In this week’s newsletter I do a rant about why the “Big Bang Theory of Innovation” is just not reality. The book excerpt does a dive into the importance of patents. Lastly, the cocktail is my personal, and very compulsive Martini recipe to celebrate the end of prohibition.
It's time to end the BIG BANG theory of innovation
There is a misperception that big ideas are created through a magical "Big Bang." In 40 years of corporate innovation I have NEVER EVER seen this happen in the real world. Now, I have stood in the back of the room and listened as executives “rewrote history” and claimed that it had occurred that way even though it hadn’t.
The truth of the matter is that BIG ideas are built through hundreds and often thousands of cycles of learning, problem solving and reinventing. Big ideas are created by people who care deeply about building something that matters.
To put numbers on it - your starting idea is responsible for at best 10% of your final bottom line business result. 90% of your success lies in the hard work you put in during the journey from idea to reality.
Consultants, speakers and authors who “preach but have never practiced innovation” perpetuate the Big Bang misperception. They advise that the secret to success is investing in the front end of innovation - in expensive insight research, market modeling, design excursions and strategic summits. Their theory is that from that work a Big Bang miracle insight will occur that you can simply execute. They then claim victory, take their high fee - and you struggle to make the idea real. To be quantitative about it - two very high quality studies found that the key to innovation success is in the “get your hands dirty, hard work of turning the ideas into reality.” Done right and good ideas become AWESOME. Done the average corporate way and two high quality surveys find your idea loses 50% of its’ value during the development process.
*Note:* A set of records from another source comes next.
  3,22-Dioxochol-4-en-24-oyl-CoA <=> 3-Oxopregnene-20-carboxyl-CoA. 3,22-Dioxochol-4-en-24-oyl-CoA + CoA <=> 3-Oxopregnene-20-carboxyl-CoA + Acetyl-CoA (R13471, EC 2.3.1.16). Catalysed by acetyl-CoA acyltransferase: llg_21560.
  3-[(3aS,4S,5R,7aS)-5-Hydroxy-7a-methyl-1-oxooctahydro-1H-inden-4-yl]-3-oxopropanoyl-CoA <=> (3aS,4S,5R,7aS)-5-Hydroxy-7a-methyl-1-oxooctahydro-1H-indene-4-carboxyl-CoA + Acetyl-CoA. 3-[(3aS,4S,5R,7aS)-5-Hydroxy-7a-methyl-1-oxooctahydro-1H-inden-4-yl]-3-oxopropanoyl-CoA + CoA <=> (3aS,4S,5R,7aS)-5-Hydroxy-7a-methyl-1-oxooctahydro-1H-indene-4-carboxyl-CoA + Acetyl-CoA (R13479, EC 2.3.1.16). Catalysed by acetyl-CoA acyltransferase: llg_21560.
  9-Carboxy-6-methyl-3,7-dioxononanoyl-CoA <=> 7-Carboxy-4-methyl-5-oxoheptanoyl-CoA. 9-Carboxy-6-methyl-3,7-dioxononanoyl-CoA + CoA <=> 7-Carboxy-4-methyl-5-oxoheptanoyl-CoA + Acetyl-CoA (R13483, EC 2.3.1.16). Catalysed by acetyl-CoA acyltransferase: llg_21560.

This pathway is Microbial metabolism in diverse environments - Luteolibacter sp. LG18.
KEGG pathway lui01120
Class: Pathway map

## Modules complete in this genome
  Pentose phosphate pathway (Pentose phosphate cycle) (M00004)
  Pentose phosphate pathway, oxidative phase, glucose-6P => ribulose-5P (M00006)
  Pentose phosphate pathway, non-oxidative phase, fructose-6P => ribose-5P (M00007)
  Assimilatory sulfate reduction, sulfate => H2S (M00176)
  Galacturonate degradation, bacteria, galacturonate => pyruvate + glyceraldehyde-3P (M00631)
  Phosphate acetyltransferase-acetate kinase pathway, acetyl-CoA => acetate (M00579)
  CAM (Crassulacean acid metabolism), dark (M00168)
Pyrimidine metabolism in Saccharomyces cerevisiae
Subsystem of Lahtvee2016 - Automatically generated model for S. cerevisiae - etoh60_2 (BioModels MODEL1511100007), a genome-scale metabolic model of Saccharomyces cerevisiae. It holds 23 reactions.

1. Cytidine deaminase (r0442), EC 3.5.4.5
   cytidine + H2O → uridine + NH3  (cytosol)

2. Cytidine deaminase (CDD1_2_OLD), EC 3.5.4.5
   deoxycytidine + H2O → deoxyuridine + NH3  (cytosol)

3. Purine nucleoside phosphorylase (PNP1_1_OLD), EC 2.4.2.1
   deoxyuridine + phosphate ⇌ uracil + 2-deoxyribose 1-phosphate  (cytosol)

4. Purine nucleoside phosphorylase (r0407), EC 2.4.2.1
   thymidine + phosphate ⇌ 2-deoxyribose 1-phosphate + thymine  (cytosol)

5. Uracil phosphoribosyltransferase (r0415), EC 2.4.2.9
   uracil + 5-phospho-alpha-D-ribose 1-diphosphate → UMP + diphosphate  (cytosol)

6. Uridylate kinase (r0414), EC 2.7.4.-
   ATP + UMP ⇌ ADP + UDP  (cytosol)

7. Thymidine (deoxyuridine) kinase (U15__OLD), EC 2.7.1.21
   ATP + deoxyuridine → ADP + dUMP  (cytosol)

8. Thymidylate synthase (r0420), EC 2.1.1.45
   5,10-methylenetetrahydrofolate + dUMP → dTMP + dihydrofolate  (cytosol)

9. Thymidylate kinase (r0437), EC 2.7.4.9
   dTMP + ATP ⇌ ADP + dTDP  (cytosol)

10. Deoxyuridine 5'-triphosphate nucleotidohydrolase (r0448), EC 3.6.1.23
   dUTP + H2O → dUMP + diphosphate  (cytosol)

11. Cytosine deaminase (r0449), EC 3.5.4.1
   cytosine + H2O → uracil + NH3  (cytosol)

12. Thioredoxin reductase 1 (TRR1_OLD), EC 1.8.1.9
   NADPH + oxidized thioredoxin → NADP(+) + reduced thioredoxin  (cytosol)

13. Thymidine (deoxyuridine) kinase (U16__OLD), EC 2.7.1.21
   thymidine + ATP → dTMP + ADP  (cytosol)

14. Cytidylate kinase (r0438), EC 2.7.4.14
   ATP + dCMP ⇌ ADP + dCDP  (cytosol)

15. Cytidylate kinase (r0439), EC 2.7.4.14
   ATP + CMP ⇌ ADP + CDP  (cytosol)

16. CTP synthase 1 (r0421), EC 6.3.4.2
   ATP + L-glutamine + UTP + H2O → ADP + L-glutamate + CTP + phosphate  (cytosol)

17. Aspartate carbamoyltransferase (r0409), EC 2.1.3.2
   L-aspartate + carbamoyl phosphate → N-carbamoyl-L-aspartate + phosphate  (cytosol)

18. Dihydroorotase (r0410), EC 3.5.2.3
   N-carbamoyl-L-aspartate ⇌ (S)-dihydroorotate + H2O  (cytosol)

19. Dihydroorotate dehydrogenase (URA1_OLD), EC 1.3.3.1
   (S)-dihydroorotate + O2 ⇌ orotate + hydrogen peroxide  (cytosol)

20. Orotate phosphoribosyltransferase 2 (r0412), EC 2.4.2.10
   5-phospho-alpha-D-ribose 1-diphosphate + orotate ⇌ orotidine 5'-phosphate + diphosphate  (cytosol)

21. Orotidine 5'-phosphate decarboxylase (r0413), EC 4.1.1.23
   orotidine 5'-phosphate → UMP + CO2  (cytosol)

22. Dihydroorotate dehydrogenase (PYRD_OLD), EC 1.3.3.1
   ubiquinone-9 [mitochondria] + (S)-dihydroorotate [cytosol] ⇌ orotate [cytosol] + ubiquinol-9 [mitochondria]

23. CTP synthase 1 (r0422), EC 6.3.4.2
   ATP + UTP + NH3 → ADP + CTP + phosphate  (cytosol)
Amino sugar and nucleotide sugar metabolism in Gardnerella vaginalis
Subsystem of 2702.463 (emmamglass/bacterialvaginosis_interactions), a genome-scale metabolic model of Gardnerella vaginalis. It holds 12 reactions and 12 genes.
The model file names no subsystems; reactions are grouped by the subsystem or pathway that their identifiers have in BiGG, VMH, KEGG or MetaCyc.

- N-Acetyl-D-glucosamine 6-phosphate ⇌ N-Acetylmannosamine 6-phosphate in the cytosol. N-Acetyl-D-glucosamine 6-phosphate 2-epimerase (EC 5.1.3.9), encoded by gvg:HMPREF0421_20175.
- H2O + N-Acetyl-D-glucosamine 6-phosphate ⇌ Acetate + D-Glucosamine phosphate in the cytosol. N-Acetyl-D-glucosamine-6-phosphate amidohydrolase (EC 3.5.1.25), encoded by gvh:HMPREF9231_0061.
- H2O + D-Glucosamine phosphate ⇌ NH3 + 6-O-phosphonato-beta-D-fructofuranose in the cytosol. D-Glucosamine-6-Phosphate Aminohydrolase (Ketol Isomerizing) (EC 3.5.99.6), encoded by gvh:HMPREF9231_0060.
- D-Glucosamine phosphate ⇌ D-Glucosamine1-phosphate in the cytosol. Phosphoglucosamine Mutase (EC 5.4.2.10), encoded by gvh:HMPREF9231_1123.
- Acetyl-CoA + D-Glucosamine1-phosphate → CoA + H+ + N-Acetyl-D-glucosamine1-phosphate in the cytosol. Glucosamine-1-Phosphate N-Acetyltransferase (EC 2.3.1.157), encoded by gvg:HMPREF0421_20975.
- N-Acetyl-D-glucosamine1-phosphate + UTP ⇌ PPi + UDP-N-acetylglucosamine in the cytosol. Udp-N-Acetylglucosamine Diphosphorylase (EC 2.7.7.23), encoded by gvg:HMPREF0421_20975.
- UDP-N-acetylglucosamine + Phosphoenolpyruvate → UDP-N-acetylglucosamine enolpyruvate + Phosphate in the cytosol. Phosphoenolpyruvate:Udp-N-Acetyl-D-Glucosamine 1-Carboxyvinyl-Transferase (EC 2.5.1.7), encoded by gvh:HMPREF9231_1225.
- NADP + UDP-MurNAc ⇌ NADPH + H+ + UDP-N-acetylglucosamine enolpyruvate in the cytosol. UDP-N-acetylmuramate:NADP+ oxidoreductase (EC 1.1.1.158, 1.3.1.98), encoded by gvh:HMPREF9231_0227.
- UDP-MurNAc + NAD ⇌ NADH + H+ + UDP-N-acetylglucosamine enolpyruvate in the cytosol. UDP-N-acetylmuramate:NADP+ oxidoreductase (EC 1.1.1.158, 1.3.1.98), encoded by gvh:HMPREF9231_0227.
- UDP-N-acetylglucosamine ⇌ UDP-N-acetyl-D-mannosamine in the cytosol. UDP-N-acetyl-D-glucosamine 2-epimerase (EC 5.1.3.14), no gene assigned.
- Chitobiose + H2O ⇌ 2 N-Acetyl-beta-D-glucosamine in the cytosol. chitobiose N-acetylglucosaminohydrolase (EC 3.2.1.52), encoded by acel:acsn021_26320 or vig:BKP57_05100 or gdj:Gdia_1396 or air:NCTC12972_01135.
- UDP-L-Ara4FN + H+ + Undecaprenylphosphate ⇌ Undecaprenyl phosphate alpha-L-Ara4FN + UDP in the cytosol. Udp-4-Deoxy-4-Formamido-L-Arabinose:Undecaprenyl-Phosphate 4-Deoxy-4-Formamido-L-Arabinosyltransferase (EC 2.4.2.-, 2.7.8.30), encoded by pmai:CF386_10915.
A KEGG organism pathway
Organism: Neisseria meningitidis MC58 (serogroup B) (Prokaryotes > Bacteria > Betaproteobacteria > Neisseria)

Reaction sequence 1
1. D-Glyceraldehyde 3-phosphate + Pyruvate <=> 1-Deoxy-D-xylulose 5-phosphate. Pyruvate + D-Glyceraldehyde 3-phosphate <=> 1-Deoxy-D-xylulose 5-phosphate + CO2 (R05636, EC 2.2.1.7). Catalysed by 1-deoxy-D-xylulose-5-phosphate synthase: dxs (NMB1867).
2. 1-Deoxy-D-xylulose 5-phosphate => 2-C-Methyl-D-erythritol 4-phosphate. 2-C-Methyl-D-erythritol 4-phosphate + NADP+ <=> 1-Deoxy-D-xylulose 5-phosphate + NADPH + H+ (R05688, EC 1.1.1.267). Catalysed by 1-deoxy-D-xylulose-5-phosphate reductoisomerase: dxr (NMB0184).
3. 2-C-Methyl-D-erythritol 4-phosphate => 4-(Cytidine 5'-diphospho)-2-C-methyl-D-erythritol. 2-C-Methyl-D-erythritol 4-phosphate + CTP <=> 4-(Cytidine 5'-diphospho)-2-C-methyl-D-erythritol + Diphosphate (R05633, EC 2.7.7.60). Catalysed by 2-C-methyl-D-erythritol 4-phosphate cytidylyltransferase: NMB1513.
4. 4-(Cytidine 5'-diphospho)-2-C-methyl-D-erythritol => 2-Phospho-4-(cytidine 5'-diphospho)-2-C-methyl-D-erythritol. 4-(Cytidine 5'-diphospho)-2-C-methyl-D-erythritol + ATP <=> 2-Phospho-4-(cytidine 5'-diphospho)-2-C-methyl-D-erythritol + ADP (R05634, EC 2.7.1.148). Catalysed by 4-diphosphocytidyl-2-C-methyl-D-erythritol kinase: NMB0874.
5. 2-Phospho-4-(cytidine 5'-diphospho)-2-C-methyl-D-erythritol => 2-C-Methyl-D-erythritol 2,4-cyclodiphosphate. 2-Phospho-4-(cytidine 5'-diphospho)-2-C-methyl-D-erythritol <=> 2-C-Methyl-D-erythritol 2,4-cyclodiphosphate + CMP (R05637, EC 4.6.1.12). Catalysed by 2-C-methyl-D-erythritol 2,4-cyclodiphosphate synthase: NMB1512.
6. 2-C-Methyl-D-erythritol 2,4-cyclodiphosphate => 1-Hydroxy-2-methyl-2-butenyl 4-diphosphate. 2-C-Methyl-D-erythritol 2,4-cyclodiphosphate + 2 Reduced ferredoxin <=> 1-Hydroxy-2-methyl-2-butenyl 4-diphosphate + H2O + 2 Oxidized ferredoxin (R08689, EC 1.17.7.1). Catalysed by (E)-4-hydroxy-3-methylbut-2-enyl-diphosphate synthase: gcpE (NMB1310). Alternatively: 1-Hydroxy-2-methyl-2-butenyl 4-diphosphate + H2O + Oxidized flavodoxin <=> 2-C-Methyl-D-erythritol 2,4-cyclodiphosphate + Reduced flavodoxin (R10859, EC 1.17.7.3). Catalysed by (E)-4-hydroxy-3-methylbut-2-enyl-diphosphate synthase: gcpE.
7. 1-Hydroxy-2-methyl-2-butenyl 4-diphosphate => Isopentenyl diphosphate. 1-Hydroxy-2-methyl-2-butenyl 4-diphosphate + 2 Reduced ferredoxin + 2 H+ <=> Isopentenyl diphosphate + 2 Oxidized ferredoxin + H2O (R05884, EC 1.17.7.4). Catalysed by 4-hydroxy-3-methylbut-2-en-1-yl diphosphate reductase: lytB (NMB1831).
8. Isopentenyl diphosphate <=> Dimethylallyl diphosphate. Reaction R01123. No gene of this genome is placed on this step.

Reaction sequence 2
1. Dimethylallyl diphosphate + Isopentenyl diphosphate => Geranyl diphosphate. Dimethylallyl diphosphate + Isopentenyl diphosphate <=> Diphosphate + Geranyl diphosphate (R01658, EC 2.5.1.1). Catalysed by farnesyl diphosphate synthase: ispA (NMB0261).
2. Geranyl diphosphate + Isopentenyl diphosphate => trans,trans-Farnesyl diphosphate. Geranyl diphosphate + Isopentenyl diphosphate <=> Diphosphate + trans,trans-Farnesyl diphosphate (R02003, EC 2.5.1.10). Catalysed by farnesyl diphosphate synthase: ispA.
3. trans,trans-Farnesyl diphosphate + Isopentenyl diphosphate => Geranylgeranyl diphosphate. Reaction R02061. No gene of this genome is placed on this step.

Further reactions
  trans-Anhydromevalonate 5-phosphate => Isopentenyl phosphate. trans-Anhydromevalonate 5-phosphate <=> Isopentenyl phosphate + CO2 (R12895, EC 4.1.1.126). Catalysed by flavin prenyltransferase: ubiX (NMB1945).
  1-Hydroxy-2-methyl-2-butenyl 4-diphosphate => Dimethylallyl diphosphate. Dimethylallyl diphosphate + 2 Oxidized ferredoxin + H2O <=> 1-Hydroxy-2-methyl-2-butenyl 4-diphosphate + 2 Reduced ferredoxin + 2 H+ (R08210, EC 1.17.7.4). Catalysed by 4-hydroxy-3-methylbut-2-en-1-yl diphosphate reductase: lytB.
  trans,trans-Farnesyl diphosphate => di-trans,poly-cis-Undecaprenyl diphosphate. trans,trans-Farnesyl diphosphate + 8 Isopentenyl diphosphate <=> di-trans,poly-cis-Undecaprenyl diphosphate + 8 Diphosphate (R06447, EC 2.5.1.31). Catalysed by undecaprenyl diphosphate synthase: uppS (NMB0186).
  trans,trans-Farnesyl diphosphate => all-trans-Octaprenyl diphosphate. trans,trans-Farnesyl diphosphate + 5 Isopentenyl diphosphate <=> all-trans-Octaprenyl diphosphate + 5 Diphosphate (R09248, EC 2.5.1.90). Catalysed by octaprenyl-diphosphate synthase: ispB (NMB0326).

Compounds on the map
Pyruvate; Acetyl-CoA; D-Glyceraldehyde 3-phosphate; Isopentenyl diphosphate; Dimethylallyl diphosphate; Acetoacetyl-CoA; Geranyl diphosphate; Geranylgeranyl diphosphate; (S)-3-Hydroxy-3-methylglutaryl-CoA; (R)-Mevalonate; trans,trans-Farnesyl diphosphate; (R)-5-Phosphomevalonate; (2E,6E)-Farnesol; (R)-5-Diphosphomevalonate; all-trans-Hexaprenyl diphosphate; cis-1,4-Polyisoprene; 2-trans,6-trans-Farnesal; all-trans-Nonaprenyl diphosphate; all-trans-Octaprenyl diphosphate; all-trans-Heptaprenyl diphosphate; Protein C-terminal S-farnesyl-L-cysteine; di-trans,poly-cis-Undecaprenyl diphosphate; Protein C-terminal S-farnesyl-L-cysteine methyl ester; Phytyl diphosphate; ditrans,polycis-Polyprenyl diphosphate; Polyprenol; 2-C-Methyl-D-erythritol 4-phosphate; 4-(Cytidine 5'-diphospho)-2-C-methyl-D-erythritol; 2-Phospho-4-(cytidine 5'-diphospho)-2-C-methyl-D-erythritol; 1-Deoxy-D-xylulose 5-phosphate; 2-C-Methyl-D-erythritol 2,4-cyclodiphosphate; 1-Hydroxy-2-methyl-2-butenyl 4-diphosphate; Isoprene; 2-cis,6-trans-Farnesyl diphosphate; all-trans-Decaprenyl diphosphate; trans,octacis-Decaprenyl diphosphate; Farnesylcysteine; 2-cis,6-cis-Farnesyl diphosphate; tritrans,heptacis-Undecaprenyl diphosphate; trans,polycis-Polyprenyl diphosphate; S-Farnesyl protein; trans,trans-Farnesyl phosphate; Isopentenyl phosphate; (R)-Mevalonate 3-phosphate; (R)-Mevalonate 3,5-bisphosphate; trans-Anhydromevalonate 5-phosphate

Name of this pathway: Terpenoid backbone biosynthesis - Neisseria meningitidis MC58 (serogroup B)
KEGG pathway nme00900
Class: Metabolism > Metabolism of terpenoids and polyketides

Terpenoids, also known as isoprenoids, are a large class of natural products consisting of isoprene (C5) units. There are two biosynthetic pathways, the mevalonate pathway and the non-mevalonate pathway or the MEP/DOXP pathway, for the terpenoid building blocks: isopentenyl diphosphate (IPP) and dimethylallyl diphosphate (DMAPP). The action of prenyltransferases then generates higher-order building blocks: geranyl diphosphate (GPP), farsenyl diphosphate (FPP), and geranylgeranyl diphosphate (GGPP), which are the precursors of monoterpenoids (C10), sesquiterpenoids (C15), and diterpenoids (C20), respectively. Condensation of these building blocks gives rise to the precursors of sterols (C30) and carotenoids (C40). The MEP/DOXP pathway is absent in higher animals and fungi, but in green plants the MEP/DOXP and mevalonate pathways co-exist in separate cellular compartments. The MEP/DOXP pathway, operating in the plastids, is responsible for the formation of essential oil monoterpenes and linalyl acetate, some sesquiterpenes, diterpenes, and carotenoids and phytol. The mevalonate pathway, operating in the cytosol, gives rise to triterpenes, sterols, and most sesquiterpenes.

Related pathways
  Glycolysis / Gluconeogenesis; Ubiquinone and other terpenoid-quinone biosynthesis; Cysteine and methionine metabolism; Carotenoid biosynthesis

The “fancy consultants” consider the development process to be beneath them. And besides, getting their hands dirty is not something they have experience with.
What sets our Eureka! Ranch and the Innovation Engineering Movement apart from other innovation systems is a never ending commitment to the journey from idea to reality. At the Ranch we ALWAYS have multiple internal and external development projects underway. We’ve done “idea to shipping projects” for the likes of Procter & Gamble, Walt Disney and hundreds of other companies that are less well known.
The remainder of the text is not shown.